Wednesday, October 24, 2012

DARPA's Pet-Proto Robot Navigates Obstacles.

In this video, the Pet-Proto, a predecessor to DARPA's Atlas robot, is confronted with obstacles similar to those robots might face in the DARPA Robotics Challenge (DRC). To maneuver over and around the obstacles, the robot exercises capabilities including autonomous decision-making, dismounted mobility and dexterity. 
The DARPA Robotics Challenge will test these and other capabilities in a series of tasks that will simulate conditions in a dangerous, degraded, human-engineered environment. Teams participating in Tracks B and C of the DRC will compete for access to a modified version of the Atlas robot for use in the 2013 and 2014 live disaster-response challenge events.

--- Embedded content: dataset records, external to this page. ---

Paper: PMC3538623
Source: Rummagene, which extracts columns of genes from supplementary tables. Genes are given as human symbols even where the study used another organism, and not in the table's order.

Column: 1743-7075-9-105-S9.docx-0-Unnamed_0
Caption: LXR, PXR, chREBP, XBP1, PEPCK, CREB and GK is shown in the Additional file **9**  Additional file 9Hepatic mRNA expression  Click here for file
Genes (12): PCK2, CYP7A1, TLR4, XBP1, ACADL, CREB1, NR1I2, LDLR, PPARA, CD36, GK, SERPINE1

Column: 1743-7075-9-105-S5.docx-0-TaqMan_Applied_Biosystems
Caption: with an ABI 7900 system (Applied Biosystem, Foster City, CA, USA), see Additional file **5**  Additional file 5Primer sequences used in the qPCR analyses of the liver tissue  Click here for file
Genes (20): SREBF2, CCL2, CREB1, FAS, XBP1, TLR4, RPS29, TNF, CD36, NR1I2, GAPDH, IL6, HMGCR, GK, PCK2, PPARGC1A, LDLR, ACADL, PPARA, SERPINE1
Paper: PMC9886283 (part 108 of 238)
Gene lists read by software from the paper's tables and supplementary files (Rummagene). Names were converted to human gene symbols, whatever the organism studied; row order is not kept.

Column: Table1.XLSX-target_module_dn_symbol-Unnamed_64
Caption: Click here for additional data file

Artist's concept of robots competing in the DARPA Robotics Challenge

Credit: DARPA

The Department of Defense’s strategic plan calls for the Joint Force to conduct humanitarian, disaster relief and related operations. The plan identifies requirements to extend aid to victims of natural or man-made disasters and conduct evacuation operations. Some disasters, however, due to grave risks to the health and wellbeing of rescue and aid workers, prove too great in scale or scope for timely and effective human response. The DARPA Robotics Challenge (DRC) will attempt to address this capability gap by promoting innovation in robotic technology for disaster-response operations.

The primary technical goal of the DRC is to develop ground robots capable of executing complex tasks in dangerous, degraded, human-engineered environments. Competitors in the DRC are expected to focus on robots that can use standard tools and equipment commonly available in human environments, ranging from hand tools to vehicles, with an emphasis on adaptability to tools with diverse specifications. 

Artist's concept of robots competing in the DARPA Robotics Challenge 

Credit: DARPA

To achieve its goal, the DRC aims to advance the current state of the art in the enabling technologies of supervised autonomy in perception and decision-making, mounted and dismounted mobility, dexterity, strength, and platform endurance. Success with supervised autonomy, in particular, could allow control of robots by non-expert operators, lower the operator’s workload, and allow effective operation even with low-fidelity (low bandwidth, high latency, intermittent) communications.

The DRC consists of both robotics hardware and software development tasks and is structured to increase the diversity of innovative solutions by encouraging participation from around the world, including universities, small, medium and large businesses, and even individuals and groups with ideas on how to advance the field of robotics. Detailed descriptions of the participant tracks are available in the DRC Broad Agency Announcement.

A secondary goal of the DRC is to make software and hardware development for ground-robot systems more accessible to interested contributors, thereby lowering the cost of acquisition while increasing capabilities. DARPA seeks to accomplish this by creating and providing government-furnished equipment (GFE) to some DRC participants in the form of a robotic hardware platform with arms, legs, torso and head. Availability of this platform will allow teams without hardware expertise or hardware to participate. Additionally, all teams will have access to a government-furnished simulator created by DARPA and populated with models of robots, robot components and field environments. The simulator will be an open-source, real-time, operator-interactive virtual test bed, and the accuracy of the models used in it will be rigorously validated on a physical test bed. DARPA hopes the creation of a widely available, validated, affordable, and community supported and enhanced virtual test environment will play a catalytic role in development of robotics technology, allowing new hardware and software designs to be evaluated without the need for physical prototyping.

The DRC Broad Agency Announcement was released on April 10, 2012.

The DRC kicked off on October 24, 2012, and is scheduled to run for approximately 27 months with three planned competitions, one virtual followed by two live. Events are planned for June 2013, December 2013 and December 2014.